Five minutes before tea, Brathwaite’s resistance finally cracked when he drove at a wide delivery from Moeen Ali and was held at slip by Ben Stokes. But Hope remained, in every sense, with Shai unbeaten on 78 off 125 balls and, in what had become something akin to a one-day scenario, West Indies remained the side in the stronger position to push for the win if a young team retained the belief. It would be the second-highest run chase in Tests at this ground.
The tally of dropped catches in the match grew, and the latest two chances could be the most crucial of the match. Brathwaite was reprieved twice, firstly by Alastair Cook at slip on 4 off Stuart Broad in the fourth over of the day, then by Broad himself, a return catch in the follow through that did, however, bring a bizarre wicket when it rebounded into the non-striker’s stumps with Kyle Hope out of his ground.
But the reprieve for Brathwaite on 29 proved more important than the fortuitous wicket – Kyle Hope had yet to trouble England in the series – as he had already shown his ability to blunt the England attack. And alongside Shai Hope he had a player with a complementing range of shots – a back-foot drive off Chris Woakes for his first boundary stood out – and it was Hope who took the slightly more positive route until he became a little becalmed in the latter part of the afternoon session.
Brathwaite’s fifty came from 98 balls, Hope’s from 70 with a lovely flick through the leg side off Broad. Their century stand, to follow the 246-run effort in the first innings, made them the first pair of West Indies batsmen to add twin hundred stands in a match since Brian Lara and Ramnaresh Sarwan in Colombo in 2000-01.
In mid-afternoon, England tried to conjure something with forceful spells from Broad and Stokes, the latter not used until the 47th over of the innings, but both batsmen withstood everything, including a few zipping deliveries from Broad and the occasional ball which jumped off a length.
It had been expected that Moeen would have a huge say on the final day, having threatened in the last over the previous evening, but the surface was not as spiteful as had been predicted. Brathwaite made sure he got forward, while Hope made a conscious effort to move well across his stumps to nullify the line outside off which had troubled the South Africans.
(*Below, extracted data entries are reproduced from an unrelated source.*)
7-Dehydrocholic acid transport via sodium cotransport | 2 sodium [extracellular space] + 7-dehydrocholic acid; 7-oxodeoxycholic acid; 7oxo-3alpha,12alpha-dihydroxy-5beta-cholan-24-oic acid [extracellular space] => 2 sodium [cytosol] + 7-dehydrocholic acid; 7-oxodeoxycholic acid; 7oxo-3alpha,12alpha-dihydroxy-5beta-cholan-24-oic acid [cytosol] | several | - | Slc10a1 or Slc10a2 | -
L-alanine/L-asparagine Na-dependent exchange (Ala-L in) | l-asparagine [cytosol] + sodium [extracellular space] + l-alanine [extracellular space] => l-alanine [cytosol] + sodium [cytosol] + l-asparagine [extracellular space] | several | - | Slc1a5 | -
Alanine-Sodium symporter, reversible | sodium [extracellular space] + l-alanine [extracellular space] <=> l-alanine [cytosol] + sodium [cytosol] | several | - | Slc6a15 or Slc6a17 or (Slc6a19 and Ace2) or (Slc6a19 and Cltrn) | -
L-alanine/L-asparagine Na-dependent exchange (Asn-L in) | l-alanine [cytosol] + sodium [extracellular space] + l-asparagine [extracellular space] => l-asparagine [cytosol] + sodium [cytosol] + l-alanine [extracellular space] | several | - | Slc1a5 | -
L-alanine/L-cysteine Na-dependent exchange (Ala-L in) | l-cysteine [cytosol] + sodium [extracellular space] + l-alanine [extracellular space] => l-alanine [cytosol] + l-cysteine [extracellular space] + sodium [cytosol] | several | - | Slc1a4 or Slc1a5 | -
L-alanine/L-cysteine Na-dependent exchange (Cys-L in) | l-alanine [cytosol] + l-cysteine [extracellular space] + sodium [extracellular space] => l-cysteine [cytosol] + sodium [cytosol] + l-alanine [extracellular space] | several | - | Slc1a5 | -
L-alanine/L-glutamine Na-dependent exchange (Ala-L in) | l-glutamine [cytosol] + sodium [extracellular space] + l-alanine [extracellular space] => l-alanine [cytosol] + sodium [cytosol] + l-glutamine [extracellular space] | several | - | Slc1a5 | -
L-alanine/L-glutamine Na-dependent exchange (Gln-L in) | l-alanine [cytosol] + sodium [extracellular space] + l-glutamine [extracellular space] => l-glutamine [cytosol] + sodium [cytosol] + l-alanine [extracellular space] | several | - | Slc1a5 | -
L-alanine/L-serine Na-dependent exchange (Ala-L in) | l-serine [cytosol] + sodium [extracellular space] + l-alanine [extracellular space] => l-alanine [cytosol] + sodium [cytosol] + l-serine [extracellular space] | several | - | Slc1a5 | -
L-alanine/L-serine Na-dependent exchange (Ser-L in) | l-alanine [cytosol] + sodium [extracellular space] + l-serine [extracellular space] => l-serine [cytosol] + sodium [cytosol] + l-alanine [extracellular space] | several | - | Slc1a5 | -
Alanine-Sodium symporter | sodium [extracellular space] + l-alanine [extracellular space] => l-alanine [cytosol] + sodium [cytosol] | several | - | Slc38a1 or Slc38a2 or Slc38a4 | -
L-alanine/L-threonine Na-dependent exchange (Thr-L in) | l-alanine [cytosol] + sodium [extracellular space] + l-threonine [extracellular space] => l-threonine [cytosol] + sodium [cytosol] + l-alanine [extracellular space] | several | - | Slc1a5 | -
L-alanine/L-threonine Na-dependent exchange (Ala-L in) | l-threonine [cytosol] + sodium [extracellular space] + l-alanine [extracellular space] => l-alanine [cytosol] + sodium [cytosol] + l-threonine [extracellular space] | several | - | Slc1a5 | -
Amino Acid-Polyamine-Organocation (APC) TCDB:2.A.3.8.1 | l-tryptophan [cytosol] + l-alanine [extracellular space] <=> l-alanine [cytosol] + l-tryptophan [extracellular space] | several | - | Slc7a5 | -
Amino Acid-Polyamine-Organocation (APC) TCDB:2.A.3.8.1 | l-tyrosine [cytosol] + l-alanine [extracellular space] <=> l-alanine [cytosol] + l-tyrosine [extracellular space] | several | - | Slc7a5 | -
Amino Acid-Polyamine-Organocation (APC) TCDB:2.A.3.8.1 | l-leucine [cytosol] + l-alanine [extracellular space] <=> l-alanine [cytosol] + l-leucine [extracellular space] | several | - | Slc7a5 | -
Amino Acid-Polyamine-Organocation (APC) TCDB:2.A.3.8.1 | l-proline [cytosol] + l-alanine [extracellular space] <=> l-alanine [cytosol] + l-proline [extracellular space] | several | - | Slc7a5 | -
Amino Acid-Polyamine-Organocation (APC) TCDB:2.A.3.8.1 | l-asparagine [cytosol] + l-alanine [extracellular space] <=> l-alanine [cytosol] + l-asparagine [extracellular space] | several | - | Slc7a5 | -
Amino Acid-Polyamine-Organocation (APC) TCDB:2.A.3.8.1 | l-homoserine [cytosol] + l-alanine [extracellular space] <=> l-alanine [cytosol] + l-homoserine [extracellular space] | several | - | Slc7a5 | -
Amino Acid-Polyamine-Organocation (APC) TCDB:2.A.3.8.1 | l-isoleucine [cytosol] + l-alanine [extracellular space] <=> l-alanine [cytosol] + l-isoleucine [extracellular space] | several | - | Slc7a5 | -
Y+LAT2 Utilized transport | l-alanine [cytosol] + sodium [extracellular space] + l-methionine [extracellular space] => l-methionine [cytosol] + sodium [cytosol] + l-alanine [extracellular space] | several | - | Slc7a6 and Slc3a2 | -
Y+LAT2 Utilized transport | l-methionine [cytosol] + sodium [extracellular space] + l-alanine [extracellular space] => l-alanine [cytosol] + sodium [cytosol] + l-methionine [extracellular space] | several | - | Slc7a6 and Slc3a2 | -
Y+LAT2 Utilized transport | l-alanine [cytosol] + sodium [extracellular space] + l-tryptophan [extracellular space] => l-tryptophan [cytosol] + sodium [cytosol] + l-alanine [extracellular space] | several | - | Slc7a6 and Slc3a2 | -
Y+LAT2 Utilized transport | l-tryptophan [cytosol] + sodium [extracellular space] + l-alanine [extracellular space] => l-alanine [cytosol] + sodium [cytosol] + l-tryptophan [extracellular space] | several | - | Slc7a6 and Slc3a2 | -
Y+LAT2 Utilized transport | l-alanine [cytosol] + sodium [extracellular space] + l-phenylalanine [extracellular space] => l-phenylalanine [cytosol] + sodium [cytosol] + l-alanine [extracellular space] | several | - | Slc7a6 and Slc3a2 | -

By tea, it felt a long time since Kieran Powell edged Broad to fourth slip in Broad’s first spell of the day. Even in those early stages of the morning, when the target seemed a distance figure, Powell had managed to get under the skin of England and shared a few words with James Anderson. If England were frustrated then, they were further agitated in the afternoon session with Broad angrily kicking at the footmarks in his followthrough, which brought a ticking-off from S Ravi. Given how liberally the ICC have been handing out sanctions recently, it may bring interest from the match referee. West Indies had England rattled. It could be a story for the ages.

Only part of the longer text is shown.